## Reductive citrate cycle (Arnon-Buchanan cycle) (module M00173, partly present)
Step 1: Acetyl-CoA <=> Pyruvate. 2 Reduced ferredoxin + Acetyl-CoA + CO2 + 2 H+ <=> 2 Oxidized ferredoxin + Pyruvate + CoA (R01196, EC 1.2.7.1, 1.2.7.11). Catalysed by pyruvate ferredoxin oxidoreductase alpha subunit: porA (BHR79_01740); pyruvate ferredoxin oxidoreductase beta subunit: BHR79_01735; pyruvate ferredoxin oxidoreductase delta subunit: BHR79_01745; pyruvate ferredoxin oxidoreductase gamma subunit: BHR79_01750; 2-oxoglutarate/2-oxoacid ferredoxin oxidoreductase subunit alpha: BHR79_00695; 2-oxoglutarate/2-oxoacid ferredoxin oxidoreductase subunit beta: BHR79_00690.
Step 2: Pyruvate <=> Phosphoenolpyruvate. ATP + Pyruvate + H2O <=> AMP + Phosphoenolpyruvate + Orthophosphate (R00199, EC 2.7.9.2). Catalysed by pyruvate, water dikinase: BHR79_08585. Alternatively: ATP + Pyruvate + Orthophosphate <=> AMP + Phosphoenolpyruvate + Diphosphate (R00206, EC 2.7.9.1). Catalysed by pyruvate, orthophosphate dikinase: BHR79_00115.
Step 3: Phosphoenolpyruvate <=> Oxaloacetate. Reaction R00345. No gene of this genome is placed on this step.
Alternative to steps 2-3: Pyruvate <=> Oxaloacetate. ATP + Pyruvate + HCO3- <=> ADP + Orthophosphate + Oxaloacetate (R00344, EC 6.4.1.1). Catalysed by pyruvate carboxylase subunit A: BHR79_00260; pyruvate carboxylase subunit B: BHR79_00265.
Step 4: Oxaloacetate <=> (S)-Malate. (S)-Malate + NAD+ <=> Oxaloacetate + NADH + H+ (R00342, EC 1.1.1.37). Catalysed by malate dehydrogenase: BHR79_07980.
Step 5: (S)-Malate <=> Fumarate. (S)-Malate <=> Fumarate + H2O (R01082, EC 4.2.1.2). Catalysed by fumarate hydratase subunit alpha: BHR79_07120; fumarate hydratase subunit beta: BHR79_07125.
Step 6: Fumarate <=> Succinate. Quinone + Succinate <=> Hydroquinone + Fumarate (R02164, EC 1.3.5.1). Catalysed by succinate dehydrogenase flavoprotein subunit: BHR79_10065; succinate dehydrogenase iron-sulfur subunit: BHR79_10060.
Step 7: Succinate <=> Succinyl-CoA. Reaction R00405. No gene of this genome is placed on this step.
Step 8: Succinyl-CoA <=> 2-Oxoglutarate. 2 Reduced ferredoxin + Succinyl-CoA + CO2 + 2 H+ <=> 2 Oxidized ferredoxin + 2-Oxoglutarate + CoA (R01197, EC 1.2.7.11, 1.2.7.3). Catalysed by 2-oxoglutarate/2-oxoacid ferredoxin oxidoreductase subunit alpha: BHR79_00695; 2-oxoglutarate/2-oxoacid ferredoxin oxidoreductase subunit beta: BHR79_00690.
Step 9: 2-Oxoglutarate <=> Isocitrate. Reaction R00267. No gene of this genome is placed on this step.
Step 10: Isocitrate <=> cis-Aconitate. Reaction R01900 (BHR79_01030), as in step 2 of module M00010.
Step 11: cis-Aconitate <=> Citrate. Reaction R01325 (BHR79_01030), as in step 2 of module M00010.
Step 12: Citrate <=> (3S)-Citryl-CoA. Reaction R01322. No gene of this genome is placed on this step.
Step 13: (3S)-Citryl-CoA <=> Oxaloacetate + Acetyl-CoA. Reaction R00354. No gene of this genome is placed on this step.

## Histidine biosynthesis, PRPP => histidine (module M00026, partly present)
Step 1: 5-Phospho-alpha-D-ribose 1-diphosphate <=> 1-(5-Phospho-D-ribosyl)-ATP. 1-(5-Phospho-D-ribosyl)-ATP + Diphosphate <=> ATP + 5-Phospho-alpha-D-ribose 1-diphosphate (R01071, EC 2.4.2.17). Catalysed by ATP phosphoribosyltransferase: BHR79_05535.
Step 2: 1-(5-Phospho-D-ribosyl)-ATP <=> Phosphoribosyl-AMP. 1-(5-Phospho-D-ribosyl)-ATP + H2O <=> Phosphoribosyl-AMP + Diphosphate (R04035, EC 3.6.1.31). Catalysed by phosphoribosyl-ATP pyrophosphohydrolase: BHR79_04285.
Step 3: Phosphoribosyl-AMP <=> 5-(5-Phospho-D-ribosylaminoformimino)-1-(5-phosphoribosyl)-imidazole-4-carboxamide. Phosphoribosyl-AMP + H2O <=> 5-(5-Phospho-D-ribosylaminoformimino)-1-(5-phosphoribosyl)-imidazole-4-carboxamide (R04037, EC 3.5.4.19). Catalysed by phosphoribosyl-AMP cyclohydrolase: BHR79_03980.
Step 4: 5-(5-Phospho-D-ribosylaminoformimino)-1-(5-phosphoribosyl)-imidazole-4-carboxamide <=> N-(5'-Phospho-D-1'-ribulosylformimino)-5-amino-1-(5''-phospho-D-ribosyl)-4-imidazolecarboxamide (R04640, EC 5.3.1.16). Catalysed by phosphoribosylformimino-5-aminoimidazole carboxamide ribotide isomerase: BHR79_03750, BHR79_05530.
Step 5: N-(5'-Phospho-D-1'-ribulosylformimino)-5-amino-1-(5''-phospho-D-ribosyl)-4-imidazolecarboxamide <=> D-erythro-1-(Imidazol-4-yl)glycerol 3-phosphate. N-(5'-Phospho-D-1'-ribulosylformimino)-5-amino-1-(5''-phospho-D-ribosyl)-4-imidazolecarboxamide + L-Glutamine <=> D-erythro-1-(Imidazol-4-yl)glycerol 3-phosphate + 1-(5'-Phosphoribosyl)-5-amino-4-imidazolecarboxamide + L-Glutamate (R04558, EC 4.3.2.10). Catalysed by imidazole glycerol-phosphate synthase subunit HisF: BHR79_04165; imidazole glycerol-phosphate synthase subunit HisH: BHR79_04005.
Step 6: D-erythro-1-(Imidazol-4-yl)glycerol 3-phosphate <=> 3-(Imidazol-4-yl)-2-oxopropyl phosphate. D-erythro-1-(Imidazol-4-yl)glycerol 3-phosphate <=> 3-(Imidazol-4-yl)-2-oxopropyl phosphate + H2O (R03457, EC 4.2.1.19). Catalysed by imidazoleglycerol-phosphate dehydratase: BHR79_05525.
Step 7: 3-(Imidazol-4-yl)-2-oxopropyl phosphate <=> L-Histidinol phosphate. L-Histidinol phosphate + 2-Oxoglutarate <=> 3-(Imidazol-4-yl)-2-oxopropyl phosphate + L-Glutamate (R03243, EC 2.6.1.9). Catalysed by histidinol-phosphate aminotransferase: BHR79_01295.
Step 8: L-Histidinol phosphate <=> L-Histidinol. Reaction R03013. No gene of this genome is placed on this step.
Step 9: L-Histidinol <=> L-Histidinal. L-Histidinol + NAD+ <=> L-Histidinal + NADH + H+ (R03012, EC 1.1.1.23). Catalysed by histidinol dehydrogenase: BHR79_00605.
Step 10: L-Histidinal <=> L-Histidine. L-Histidinal + H2O + NAD+ <=> L-Histidine + NADH + H+ (R01163, EC 1.1.1.23). Catalysed by histidinol dehydrogenase: BHR79_00605.

## Reductive pentose phosphate cycle (Calvin cycle) (module M00165, partly present)
Step 1: CO2 + D-Ribulose 1,5-bisphosphate <=> 3-Phospho-D-glycerate. D-Ribulose 1,5-bisphosphate + CO2 + H2O <=> 2 3-Phospho-D-glycerate (R00024, EC 4.1.1.39). Catalysed by ribulose-bisphosphate carboxylase large chain: BHR79_08940.
Step 2: 3-Phospho-D-glycerate <=> 3-Phospho-D-glyceroyl phosphate. Reaction R01512 (BHR79_05460), as in step 7 of module M00001.
Step 3: 3-Phospho-D-glyceroyl phosphate <=> D-Glyceraldehyde 3-phosphate. Reaction R01061 (BHR79_07740), as in step 6 of module M00001. Alternatively: Reaction R01063 (BHR79_07740), as in step 6 of module M00001.
Step 4: D-Glyceraldehyde 3-phosphate <=> Glycerone phosphate. Reaction R01015 (BHR79_02335), as in step 5 of module M00001.
Step 5: D-Glyceraldehyde 3-phosphate + Glycerone phosphate <=> D-Fructose 1,6-bisphosphate. Reaction R01068 (BHR79_02475, BHR79_02305, BHR79_10150), as in step 4 of module M00001.
Step 6: D-Fructose 1,6-bisphosphate <=> D-Fructose 6-phosphate. D-Fructose 1,6-bisphosphate + H2O <=> D-Fructose 6-phosphate + Orthophosphate (R00762, EC 3.1.3.11). Catalysed by fructose-1,6-bisphosphatase II: BHR79_05430.
Step 7: D-Fructose 6-phosphate + D-Glyceraldehyde 3-phosphate <=> D-Erythrose 4-phosphate + D-Xylulose 5-phosphate. Reaction R01067. No gene of this genome is placed on this step.
Step 8: D-Erythrose 4-phosphate + Glycerone phosphate <=> Sedoheptulose 1,7-bisphosphate. Sedoheptulose 1,7-bisphosphate <=> Glycerone phosphate + D-Erythrose 4-phosphate (R01829, EC 4.1.2.13). Catalysed by fructose-bisphosphate aldolase, class II: BHR79_02475.
Step 9: From the product of step 7: D-Erythrose 4-phosphate + D-Fructose 6-phosphate <=> Sedoheptulose 7-phosphate + D-Glyceraldehyde 3-phosphate. Reaction R08575. No gene of this genome is placed on this step.
Step 10: From the product of step 8: Sedoheptulose 1,7-bisphosphate <=> Sedoheptulose 7-phosphate. Reaction R01845. No gene of this genome is placed on this step.
Step 11: Sedoheptulose 7-phosphate + D-Glyceraldehyde 3-phosphate <=> D-Ribose 5-phosphate + D-Xylulose 5-phosphate. Reaction R01641. No gene of this genome is placed on this step.
Step 12: D-Ribose 5-phosphate <=> D-Ribulose 5-phosphate. Reaction R01056 (BHR79_09290), as in step 3 of module M00580.
Step 13: From the product of step 11: D-Xylulose 5-phosphate <=> D-Ribulose 5-phosphate. Reaction R01529. No gene of this genome is placed on this step.
Step 14: D-Ribulose 5-phosphate <=> D-Ribulose 1,5-bisphosphate. Reaction R01523. No gene of this genome is placed on this step.

## Deoxyribonucleotide biosynthesis, ADP/GDP/CDP/UDP => dATP/dGTP/dCTP/dUTP (module M00053, partly present)
Step 1: ADP <=> dADP. dADP + Thioredoxin disulfide + H2O <=> Thioredoxin + ADP (R02017, EC 1.17.4.1). Catalysed by ribonucleoside-diphosphate reductase alpha chain: BHR79_04510.
Step 2: dADP <=> dATP. ATP + dADP <=> ADP + dATP (R01137, EC 2.7.4.6). Catalysed by nucleoside-diphosphate kinase: BHR79_09230.
Step 3: New starting compound: GDP <=> dGDP. dGDP + Thioredoxin disulfide + H2O <=> GDP + Thioredoxin (R02019, EC 1.17.4.1). Catalysed by ribonucleoside-diphosphate reductase alpha chain: BHR79_04510.
Step 4: dGDP <=> dGTP. ATP + dGDP <=> ADP + dGTP (R01857, EC 2.7.4.6). Catalysed by nucleoside-diphosphate kinase: BHR79_09230.
Step 5: New starting compound: CDP <=> dCDP. dCDP + Thioredoxin disulfide + H2O <=> Thioredoxin + CDP (R02024, EC 1.17.4.1). Catalysed by ribonucleoside-diphosphate reductase alpha chain: BHR79_04510.
Step 6: dCDP <=> dCTP. ATP + dCDP <=> ADP + dCTP (R02326, EC 2.7.4.6). Catalysed by nucleoside-diphosphate kinase: BHR79_09230.
Step 7: New starting compound: UDP <=> dUDP. dUDP + Thioredoxin disulfide + H2O <=> Thioredoxin + UDP (R02018, EC 1.17.4.1). Catalysed by ribonucleoside-diphosphate reductase alpha chain: BHR79_04510.
Step 8: dUDP <=> dUTP. ATP + dUDP <=> ADP + dUTP (R02331, EC 2.7.4.6). Catalysed by nucleoside-diphosphate kinase: BHR79_09230.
────────────────
The problem: Return, without any change, the lines from the one holding "Step 7: New" through the end of the listing, and only those.

Output of the task:
Step 7: New starting compound: UDP <=> dUDP. dUDP + Thioredoxin disulfide + H2O <=> Thioredoxin + UDP (R02018, EC 1.17.4.1). Catalysed by ribonucleoside-diphosphate reductase alpha chain: BHR79_04510.
Step 8: dUDP <=> dUTP. ATP + dUDP <=> ADP + dUTP (R02331, EC 2.7.4.6). Catalysed by nucleoside-diphosphate kinase: BHR79_09230.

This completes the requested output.